■ PROBLEM TO WORK ON ■
From the records below, please repeat exactly the line that has "Paper: PMC10210354", the line that has "Column: 13046_2023_2716_MOESM1_ESM.docx-1-Gene_Name", and every line between them, and nothing else.

■ GIVEN DATA ■
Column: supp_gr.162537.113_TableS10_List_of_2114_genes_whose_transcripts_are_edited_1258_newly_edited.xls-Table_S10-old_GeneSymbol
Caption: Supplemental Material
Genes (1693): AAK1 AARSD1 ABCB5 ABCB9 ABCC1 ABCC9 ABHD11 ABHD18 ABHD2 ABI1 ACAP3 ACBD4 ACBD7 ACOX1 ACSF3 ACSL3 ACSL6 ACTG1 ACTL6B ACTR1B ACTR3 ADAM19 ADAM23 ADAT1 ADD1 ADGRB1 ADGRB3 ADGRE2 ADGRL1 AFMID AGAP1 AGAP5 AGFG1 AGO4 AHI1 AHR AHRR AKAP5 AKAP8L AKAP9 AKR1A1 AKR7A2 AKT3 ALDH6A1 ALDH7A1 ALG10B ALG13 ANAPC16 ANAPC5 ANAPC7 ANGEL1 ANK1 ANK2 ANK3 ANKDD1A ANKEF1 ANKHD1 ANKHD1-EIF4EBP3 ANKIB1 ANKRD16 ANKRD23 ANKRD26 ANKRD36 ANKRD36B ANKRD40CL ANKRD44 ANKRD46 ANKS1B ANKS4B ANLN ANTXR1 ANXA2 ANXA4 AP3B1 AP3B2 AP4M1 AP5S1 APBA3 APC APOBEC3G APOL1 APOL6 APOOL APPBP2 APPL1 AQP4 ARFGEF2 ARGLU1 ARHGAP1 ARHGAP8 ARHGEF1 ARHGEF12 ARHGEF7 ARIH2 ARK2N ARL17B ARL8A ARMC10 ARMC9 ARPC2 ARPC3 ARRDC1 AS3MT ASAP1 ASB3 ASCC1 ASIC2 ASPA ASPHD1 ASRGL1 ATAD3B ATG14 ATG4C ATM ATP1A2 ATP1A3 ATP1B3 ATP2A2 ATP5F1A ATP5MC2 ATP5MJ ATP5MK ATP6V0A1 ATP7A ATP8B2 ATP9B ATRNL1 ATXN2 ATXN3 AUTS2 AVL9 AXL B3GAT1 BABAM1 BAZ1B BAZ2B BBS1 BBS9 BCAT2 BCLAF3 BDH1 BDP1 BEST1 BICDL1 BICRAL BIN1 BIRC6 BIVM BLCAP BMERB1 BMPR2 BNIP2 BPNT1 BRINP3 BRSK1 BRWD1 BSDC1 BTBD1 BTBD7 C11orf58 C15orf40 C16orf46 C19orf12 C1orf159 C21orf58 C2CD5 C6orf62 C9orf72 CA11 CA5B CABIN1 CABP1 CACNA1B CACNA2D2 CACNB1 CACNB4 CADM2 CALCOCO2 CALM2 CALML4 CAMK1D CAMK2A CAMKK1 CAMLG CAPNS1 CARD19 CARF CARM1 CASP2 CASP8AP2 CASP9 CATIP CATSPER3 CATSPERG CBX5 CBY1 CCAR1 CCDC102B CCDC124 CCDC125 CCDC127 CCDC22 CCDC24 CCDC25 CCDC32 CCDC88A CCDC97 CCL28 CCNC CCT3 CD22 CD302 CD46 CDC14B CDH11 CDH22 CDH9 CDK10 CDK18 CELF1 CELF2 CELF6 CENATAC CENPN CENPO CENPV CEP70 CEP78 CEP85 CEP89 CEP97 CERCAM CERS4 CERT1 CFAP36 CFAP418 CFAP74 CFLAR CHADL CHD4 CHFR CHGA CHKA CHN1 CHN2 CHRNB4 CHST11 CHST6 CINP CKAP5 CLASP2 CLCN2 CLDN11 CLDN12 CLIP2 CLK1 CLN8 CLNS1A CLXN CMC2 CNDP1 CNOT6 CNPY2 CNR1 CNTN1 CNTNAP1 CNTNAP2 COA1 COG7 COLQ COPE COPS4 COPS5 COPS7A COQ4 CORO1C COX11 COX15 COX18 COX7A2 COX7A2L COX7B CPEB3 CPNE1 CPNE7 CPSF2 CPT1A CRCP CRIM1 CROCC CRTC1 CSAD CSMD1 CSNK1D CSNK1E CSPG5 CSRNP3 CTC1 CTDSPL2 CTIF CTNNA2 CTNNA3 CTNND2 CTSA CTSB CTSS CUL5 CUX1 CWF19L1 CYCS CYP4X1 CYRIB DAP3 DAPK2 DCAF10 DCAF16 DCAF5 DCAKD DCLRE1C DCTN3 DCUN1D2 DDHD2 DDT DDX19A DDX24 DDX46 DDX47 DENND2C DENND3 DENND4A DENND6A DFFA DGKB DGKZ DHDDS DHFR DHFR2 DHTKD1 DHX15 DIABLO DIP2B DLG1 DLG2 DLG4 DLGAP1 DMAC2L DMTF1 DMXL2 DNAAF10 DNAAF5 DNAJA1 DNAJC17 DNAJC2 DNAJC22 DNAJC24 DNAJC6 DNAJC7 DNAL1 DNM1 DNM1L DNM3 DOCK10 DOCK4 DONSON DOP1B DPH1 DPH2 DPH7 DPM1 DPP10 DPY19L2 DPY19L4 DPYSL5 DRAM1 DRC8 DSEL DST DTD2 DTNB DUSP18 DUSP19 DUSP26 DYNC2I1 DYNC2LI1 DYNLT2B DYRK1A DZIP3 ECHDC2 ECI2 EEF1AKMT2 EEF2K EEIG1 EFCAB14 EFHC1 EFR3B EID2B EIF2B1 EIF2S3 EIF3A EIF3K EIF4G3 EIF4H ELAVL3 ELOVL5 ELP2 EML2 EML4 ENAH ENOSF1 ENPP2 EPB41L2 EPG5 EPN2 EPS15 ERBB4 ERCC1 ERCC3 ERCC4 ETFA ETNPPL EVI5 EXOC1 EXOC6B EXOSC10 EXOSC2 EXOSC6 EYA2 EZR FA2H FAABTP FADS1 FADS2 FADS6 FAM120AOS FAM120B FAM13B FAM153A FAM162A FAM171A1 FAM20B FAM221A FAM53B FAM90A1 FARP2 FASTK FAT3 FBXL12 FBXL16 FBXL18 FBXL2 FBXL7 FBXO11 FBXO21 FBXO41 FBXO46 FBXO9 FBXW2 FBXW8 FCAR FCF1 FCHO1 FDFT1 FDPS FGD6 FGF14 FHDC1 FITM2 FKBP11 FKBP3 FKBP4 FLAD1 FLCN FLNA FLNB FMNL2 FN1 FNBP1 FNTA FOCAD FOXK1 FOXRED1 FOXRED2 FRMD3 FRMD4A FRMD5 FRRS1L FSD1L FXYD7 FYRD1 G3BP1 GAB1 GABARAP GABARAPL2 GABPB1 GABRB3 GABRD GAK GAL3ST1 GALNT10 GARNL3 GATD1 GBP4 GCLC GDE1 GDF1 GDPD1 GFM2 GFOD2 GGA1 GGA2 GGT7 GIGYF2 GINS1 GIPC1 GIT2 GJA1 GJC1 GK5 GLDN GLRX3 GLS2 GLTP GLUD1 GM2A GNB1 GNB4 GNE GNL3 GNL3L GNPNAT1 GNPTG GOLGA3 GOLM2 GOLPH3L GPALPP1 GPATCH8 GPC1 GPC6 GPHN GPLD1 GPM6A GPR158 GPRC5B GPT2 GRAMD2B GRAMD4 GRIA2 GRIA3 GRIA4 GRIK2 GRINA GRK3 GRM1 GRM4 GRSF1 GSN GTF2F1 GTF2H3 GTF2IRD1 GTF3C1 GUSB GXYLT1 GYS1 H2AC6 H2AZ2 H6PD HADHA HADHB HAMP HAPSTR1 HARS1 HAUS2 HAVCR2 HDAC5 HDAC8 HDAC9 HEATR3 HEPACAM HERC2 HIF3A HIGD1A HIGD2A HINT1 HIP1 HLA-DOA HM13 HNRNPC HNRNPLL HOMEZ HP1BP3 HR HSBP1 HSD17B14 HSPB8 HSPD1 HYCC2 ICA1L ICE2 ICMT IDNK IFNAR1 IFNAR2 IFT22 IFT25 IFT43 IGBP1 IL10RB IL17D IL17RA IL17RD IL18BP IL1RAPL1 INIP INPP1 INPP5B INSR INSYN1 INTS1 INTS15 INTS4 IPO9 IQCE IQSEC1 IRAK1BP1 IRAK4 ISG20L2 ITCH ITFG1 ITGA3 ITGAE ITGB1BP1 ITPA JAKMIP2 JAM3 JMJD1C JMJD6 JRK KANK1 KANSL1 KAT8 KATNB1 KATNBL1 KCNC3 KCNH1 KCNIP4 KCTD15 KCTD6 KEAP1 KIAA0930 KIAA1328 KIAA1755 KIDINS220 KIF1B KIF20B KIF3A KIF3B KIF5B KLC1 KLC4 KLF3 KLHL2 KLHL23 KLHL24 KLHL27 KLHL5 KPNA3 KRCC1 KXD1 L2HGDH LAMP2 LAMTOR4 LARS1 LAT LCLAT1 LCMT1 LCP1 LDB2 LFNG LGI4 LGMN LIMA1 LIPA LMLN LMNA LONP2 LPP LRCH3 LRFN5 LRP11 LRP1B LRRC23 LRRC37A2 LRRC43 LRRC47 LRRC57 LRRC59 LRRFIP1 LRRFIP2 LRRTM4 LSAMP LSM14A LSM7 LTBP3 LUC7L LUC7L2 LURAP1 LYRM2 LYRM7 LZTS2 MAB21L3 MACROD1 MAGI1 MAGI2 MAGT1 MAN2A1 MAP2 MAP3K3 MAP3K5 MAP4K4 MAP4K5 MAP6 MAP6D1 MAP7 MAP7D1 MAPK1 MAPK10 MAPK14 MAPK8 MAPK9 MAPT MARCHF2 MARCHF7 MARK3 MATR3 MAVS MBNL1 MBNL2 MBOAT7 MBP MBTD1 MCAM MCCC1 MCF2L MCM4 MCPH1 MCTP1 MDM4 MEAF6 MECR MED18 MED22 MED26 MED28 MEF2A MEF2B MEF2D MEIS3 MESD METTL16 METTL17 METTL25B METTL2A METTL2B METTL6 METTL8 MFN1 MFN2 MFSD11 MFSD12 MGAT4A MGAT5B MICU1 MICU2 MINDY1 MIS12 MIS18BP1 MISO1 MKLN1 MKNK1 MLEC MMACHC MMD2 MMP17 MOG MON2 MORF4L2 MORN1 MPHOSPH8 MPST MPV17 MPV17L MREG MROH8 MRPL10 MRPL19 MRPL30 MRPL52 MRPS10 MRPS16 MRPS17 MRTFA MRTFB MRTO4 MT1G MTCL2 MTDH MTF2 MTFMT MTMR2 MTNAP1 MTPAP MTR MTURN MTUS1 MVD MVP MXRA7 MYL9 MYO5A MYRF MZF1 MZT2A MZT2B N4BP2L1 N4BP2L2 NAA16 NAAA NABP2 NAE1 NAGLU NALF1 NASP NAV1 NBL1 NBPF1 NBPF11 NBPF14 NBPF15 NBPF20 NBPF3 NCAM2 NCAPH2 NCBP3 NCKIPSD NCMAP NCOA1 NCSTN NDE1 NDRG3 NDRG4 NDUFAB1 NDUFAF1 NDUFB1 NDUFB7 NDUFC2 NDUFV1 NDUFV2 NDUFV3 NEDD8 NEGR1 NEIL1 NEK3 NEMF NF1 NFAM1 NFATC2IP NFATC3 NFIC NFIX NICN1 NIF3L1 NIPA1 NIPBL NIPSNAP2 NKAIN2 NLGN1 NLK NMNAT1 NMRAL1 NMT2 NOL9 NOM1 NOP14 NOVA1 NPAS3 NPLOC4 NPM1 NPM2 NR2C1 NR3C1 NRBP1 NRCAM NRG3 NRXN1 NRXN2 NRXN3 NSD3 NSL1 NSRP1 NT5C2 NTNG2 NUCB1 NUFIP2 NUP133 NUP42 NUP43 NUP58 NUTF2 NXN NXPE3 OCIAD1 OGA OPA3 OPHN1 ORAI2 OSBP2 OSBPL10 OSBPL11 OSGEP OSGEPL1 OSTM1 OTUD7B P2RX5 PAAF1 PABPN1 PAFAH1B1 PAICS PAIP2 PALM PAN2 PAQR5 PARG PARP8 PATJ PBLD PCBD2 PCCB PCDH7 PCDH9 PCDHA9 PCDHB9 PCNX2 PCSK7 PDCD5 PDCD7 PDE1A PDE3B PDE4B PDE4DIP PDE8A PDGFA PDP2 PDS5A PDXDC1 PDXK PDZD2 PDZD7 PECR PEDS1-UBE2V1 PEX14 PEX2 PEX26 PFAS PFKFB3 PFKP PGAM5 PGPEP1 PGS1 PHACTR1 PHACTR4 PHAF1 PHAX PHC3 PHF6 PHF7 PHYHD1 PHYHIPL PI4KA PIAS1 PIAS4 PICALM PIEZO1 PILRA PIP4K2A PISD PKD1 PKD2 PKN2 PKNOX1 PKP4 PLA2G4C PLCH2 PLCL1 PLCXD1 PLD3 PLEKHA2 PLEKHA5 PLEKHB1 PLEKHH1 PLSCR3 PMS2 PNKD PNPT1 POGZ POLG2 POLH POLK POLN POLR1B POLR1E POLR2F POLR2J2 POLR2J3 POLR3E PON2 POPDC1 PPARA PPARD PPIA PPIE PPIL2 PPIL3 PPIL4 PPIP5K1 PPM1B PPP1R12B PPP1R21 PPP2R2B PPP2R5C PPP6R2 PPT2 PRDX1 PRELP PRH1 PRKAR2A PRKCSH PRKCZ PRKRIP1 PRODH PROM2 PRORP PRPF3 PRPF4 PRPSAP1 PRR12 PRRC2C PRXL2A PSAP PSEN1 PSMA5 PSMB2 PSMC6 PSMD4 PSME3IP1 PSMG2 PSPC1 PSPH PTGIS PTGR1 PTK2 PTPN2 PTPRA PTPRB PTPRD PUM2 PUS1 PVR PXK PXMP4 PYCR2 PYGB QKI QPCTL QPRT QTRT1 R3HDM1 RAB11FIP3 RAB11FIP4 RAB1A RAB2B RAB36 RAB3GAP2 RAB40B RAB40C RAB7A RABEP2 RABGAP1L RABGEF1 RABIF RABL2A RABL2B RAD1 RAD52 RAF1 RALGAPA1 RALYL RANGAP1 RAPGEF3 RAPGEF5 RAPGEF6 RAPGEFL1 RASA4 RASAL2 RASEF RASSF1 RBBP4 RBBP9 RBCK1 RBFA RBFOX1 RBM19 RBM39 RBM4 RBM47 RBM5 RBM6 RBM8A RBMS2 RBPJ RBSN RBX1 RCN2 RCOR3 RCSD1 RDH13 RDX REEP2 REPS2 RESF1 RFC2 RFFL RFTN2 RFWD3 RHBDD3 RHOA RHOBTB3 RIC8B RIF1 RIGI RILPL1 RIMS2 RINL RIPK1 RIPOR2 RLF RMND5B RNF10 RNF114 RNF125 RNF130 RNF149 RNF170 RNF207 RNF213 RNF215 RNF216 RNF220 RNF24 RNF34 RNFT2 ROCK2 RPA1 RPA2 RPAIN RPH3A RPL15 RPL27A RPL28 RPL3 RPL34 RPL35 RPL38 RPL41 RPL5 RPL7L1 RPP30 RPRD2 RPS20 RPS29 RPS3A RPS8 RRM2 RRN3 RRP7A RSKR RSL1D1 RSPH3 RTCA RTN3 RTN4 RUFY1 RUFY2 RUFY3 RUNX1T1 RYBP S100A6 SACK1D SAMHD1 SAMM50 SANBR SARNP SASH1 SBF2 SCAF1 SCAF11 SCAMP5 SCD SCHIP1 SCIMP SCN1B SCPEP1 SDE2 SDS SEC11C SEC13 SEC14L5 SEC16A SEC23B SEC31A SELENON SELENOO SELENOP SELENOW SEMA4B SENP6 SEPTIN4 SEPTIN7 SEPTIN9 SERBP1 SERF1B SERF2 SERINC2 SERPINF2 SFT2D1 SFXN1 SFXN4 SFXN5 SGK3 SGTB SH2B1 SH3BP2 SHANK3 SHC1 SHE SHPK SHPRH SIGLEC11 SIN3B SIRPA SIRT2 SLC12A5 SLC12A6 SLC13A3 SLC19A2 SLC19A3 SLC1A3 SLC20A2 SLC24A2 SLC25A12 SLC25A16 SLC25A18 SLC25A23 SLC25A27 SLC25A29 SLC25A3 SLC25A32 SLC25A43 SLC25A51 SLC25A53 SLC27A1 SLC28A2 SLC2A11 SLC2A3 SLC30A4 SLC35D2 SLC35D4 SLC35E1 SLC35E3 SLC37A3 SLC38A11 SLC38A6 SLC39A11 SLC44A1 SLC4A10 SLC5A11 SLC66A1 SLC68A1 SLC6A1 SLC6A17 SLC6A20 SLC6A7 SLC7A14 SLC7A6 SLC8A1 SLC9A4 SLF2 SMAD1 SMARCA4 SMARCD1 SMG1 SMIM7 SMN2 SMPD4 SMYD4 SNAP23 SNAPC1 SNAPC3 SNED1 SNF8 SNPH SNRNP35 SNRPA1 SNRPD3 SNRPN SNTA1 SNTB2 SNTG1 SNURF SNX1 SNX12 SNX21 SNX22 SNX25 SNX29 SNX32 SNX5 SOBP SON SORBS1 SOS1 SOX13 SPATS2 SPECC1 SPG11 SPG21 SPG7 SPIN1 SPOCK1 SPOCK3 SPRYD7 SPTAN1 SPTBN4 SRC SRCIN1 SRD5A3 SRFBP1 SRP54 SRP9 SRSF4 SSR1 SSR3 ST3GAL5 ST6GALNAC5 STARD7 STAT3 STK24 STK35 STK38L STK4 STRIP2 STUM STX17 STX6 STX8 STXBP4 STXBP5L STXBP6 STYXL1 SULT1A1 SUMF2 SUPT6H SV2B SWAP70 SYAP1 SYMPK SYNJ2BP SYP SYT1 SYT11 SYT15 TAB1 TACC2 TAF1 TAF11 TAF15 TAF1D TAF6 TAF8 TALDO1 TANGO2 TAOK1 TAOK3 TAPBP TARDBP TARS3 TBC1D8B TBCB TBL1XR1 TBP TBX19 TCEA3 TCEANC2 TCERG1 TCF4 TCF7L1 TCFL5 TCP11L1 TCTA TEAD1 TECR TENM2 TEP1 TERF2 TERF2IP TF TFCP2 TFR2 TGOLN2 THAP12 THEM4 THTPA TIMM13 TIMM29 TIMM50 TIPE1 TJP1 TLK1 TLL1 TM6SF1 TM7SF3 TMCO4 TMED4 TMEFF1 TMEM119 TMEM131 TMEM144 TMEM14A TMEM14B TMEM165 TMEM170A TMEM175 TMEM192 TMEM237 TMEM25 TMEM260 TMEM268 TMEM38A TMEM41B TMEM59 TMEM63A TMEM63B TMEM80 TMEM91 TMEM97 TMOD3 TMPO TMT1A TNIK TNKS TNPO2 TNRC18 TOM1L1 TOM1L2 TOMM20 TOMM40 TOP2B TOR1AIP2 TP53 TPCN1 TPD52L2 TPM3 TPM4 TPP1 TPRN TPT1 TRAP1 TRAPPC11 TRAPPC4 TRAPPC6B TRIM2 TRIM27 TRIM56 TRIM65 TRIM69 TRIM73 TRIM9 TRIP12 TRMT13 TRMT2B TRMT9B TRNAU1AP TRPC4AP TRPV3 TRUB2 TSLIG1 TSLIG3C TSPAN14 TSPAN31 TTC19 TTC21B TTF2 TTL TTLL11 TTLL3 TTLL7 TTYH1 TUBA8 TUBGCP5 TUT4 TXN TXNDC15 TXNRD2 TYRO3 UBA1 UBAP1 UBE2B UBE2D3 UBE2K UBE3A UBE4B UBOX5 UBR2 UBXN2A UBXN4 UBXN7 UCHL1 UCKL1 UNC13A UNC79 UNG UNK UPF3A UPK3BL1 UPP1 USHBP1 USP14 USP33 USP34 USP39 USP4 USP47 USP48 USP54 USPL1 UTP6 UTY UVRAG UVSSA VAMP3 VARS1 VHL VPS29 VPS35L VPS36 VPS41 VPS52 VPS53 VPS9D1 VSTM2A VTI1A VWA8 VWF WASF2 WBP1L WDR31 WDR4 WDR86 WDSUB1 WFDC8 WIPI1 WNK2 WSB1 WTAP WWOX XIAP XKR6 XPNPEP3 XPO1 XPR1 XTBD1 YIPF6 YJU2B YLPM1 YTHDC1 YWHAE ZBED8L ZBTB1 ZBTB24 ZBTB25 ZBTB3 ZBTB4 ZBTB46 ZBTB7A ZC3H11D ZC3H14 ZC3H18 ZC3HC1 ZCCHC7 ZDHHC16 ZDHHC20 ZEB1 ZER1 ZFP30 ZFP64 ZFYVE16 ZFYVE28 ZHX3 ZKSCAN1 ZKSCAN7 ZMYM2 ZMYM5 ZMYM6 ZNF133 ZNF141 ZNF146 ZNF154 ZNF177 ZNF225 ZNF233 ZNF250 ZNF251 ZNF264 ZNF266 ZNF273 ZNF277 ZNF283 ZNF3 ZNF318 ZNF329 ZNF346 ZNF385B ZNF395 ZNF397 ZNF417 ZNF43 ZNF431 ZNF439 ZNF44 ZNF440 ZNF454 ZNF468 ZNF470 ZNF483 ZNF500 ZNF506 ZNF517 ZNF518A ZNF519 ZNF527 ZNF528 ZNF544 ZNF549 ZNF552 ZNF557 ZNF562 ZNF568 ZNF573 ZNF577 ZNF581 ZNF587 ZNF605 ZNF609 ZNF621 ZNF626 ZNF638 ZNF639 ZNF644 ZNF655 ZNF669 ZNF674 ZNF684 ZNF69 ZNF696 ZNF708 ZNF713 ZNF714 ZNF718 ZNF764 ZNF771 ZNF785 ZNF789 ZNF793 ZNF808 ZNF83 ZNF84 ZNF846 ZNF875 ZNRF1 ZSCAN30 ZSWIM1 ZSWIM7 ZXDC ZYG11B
==
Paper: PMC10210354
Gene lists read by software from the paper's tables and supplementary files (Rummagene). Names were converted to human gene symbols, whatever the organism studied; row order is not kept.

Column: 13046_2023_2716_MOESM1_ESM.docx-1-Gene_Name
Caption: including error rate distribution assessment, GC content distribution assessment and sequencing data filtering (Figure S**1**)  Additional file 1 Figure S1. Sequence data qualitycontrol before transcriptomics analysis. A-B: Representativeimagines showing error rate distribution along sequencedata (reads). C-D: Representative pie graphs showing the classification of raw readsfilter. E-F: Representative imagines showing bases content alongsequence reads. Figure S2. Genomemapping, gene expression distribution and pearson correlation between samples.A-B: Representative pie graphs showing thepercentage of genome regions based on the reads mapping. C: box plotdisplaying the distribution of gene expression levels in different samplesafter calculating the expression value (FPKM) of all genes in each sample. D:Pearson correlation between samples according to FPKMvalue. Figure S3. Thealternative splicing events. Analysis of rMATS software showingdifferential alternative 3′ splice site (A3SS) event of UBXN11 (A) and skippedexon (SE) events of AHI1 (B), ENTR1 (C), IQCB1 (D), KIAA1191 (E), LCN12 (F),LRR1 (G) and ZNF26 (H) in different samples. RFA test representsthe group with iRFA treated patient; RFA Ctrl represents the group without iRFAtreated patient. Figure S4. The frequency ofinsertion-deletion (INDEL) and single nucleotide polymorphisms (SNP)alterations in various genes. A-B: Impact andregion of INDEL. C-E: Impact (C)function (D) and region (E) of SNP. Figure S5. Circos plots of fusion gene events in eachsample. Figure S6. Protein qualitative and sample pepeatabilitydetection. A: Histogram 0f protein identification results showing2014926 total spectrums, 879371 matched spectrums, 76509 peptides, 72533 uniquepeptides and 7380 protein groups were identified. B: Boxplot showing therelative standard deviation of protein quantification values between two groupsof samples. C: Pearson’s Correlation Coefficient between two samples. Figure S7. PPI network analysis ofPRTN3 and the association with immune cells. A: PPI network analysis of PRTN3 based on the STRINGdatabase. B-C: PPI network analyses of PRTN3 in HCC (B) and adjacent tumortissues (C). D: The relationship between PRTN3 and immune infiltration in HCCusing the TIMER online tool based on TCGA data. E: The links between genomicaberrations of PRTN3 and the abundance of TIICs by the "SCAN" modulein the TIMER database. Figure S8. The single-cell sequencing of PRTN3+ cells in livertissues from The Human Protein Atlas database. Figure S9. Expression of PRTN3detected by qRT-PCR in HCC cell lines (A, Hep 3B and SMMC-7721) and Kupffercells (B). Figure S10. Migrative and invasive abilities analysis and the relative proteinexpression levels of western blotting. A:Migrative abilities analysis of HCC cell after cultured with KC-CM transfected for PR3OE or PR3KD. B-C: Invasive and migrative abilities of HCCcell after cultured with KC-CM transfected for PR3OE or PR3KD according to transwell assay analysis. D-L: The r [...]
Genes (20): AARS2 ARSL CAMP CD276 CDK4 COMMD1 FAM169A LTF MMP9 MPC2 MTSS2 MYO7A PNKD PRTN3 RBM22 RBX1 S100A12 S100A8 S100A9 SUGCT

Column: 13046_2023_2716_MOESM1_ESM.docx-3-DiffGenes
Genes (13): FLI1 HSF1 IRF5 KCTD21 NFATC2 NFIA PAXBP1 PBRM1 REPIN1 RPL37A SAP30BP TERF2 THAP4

■ TASK RESULT ■
Paper: PMC10210354
Gene lists read by software from the paper's tables and supplementary files (Rummagene). Names were converted to human gene symbols, whatever the organism studied; row order is not kept.

Column: 13046_2023_2716_MOESM1_ESM.docx-1-Gene_Name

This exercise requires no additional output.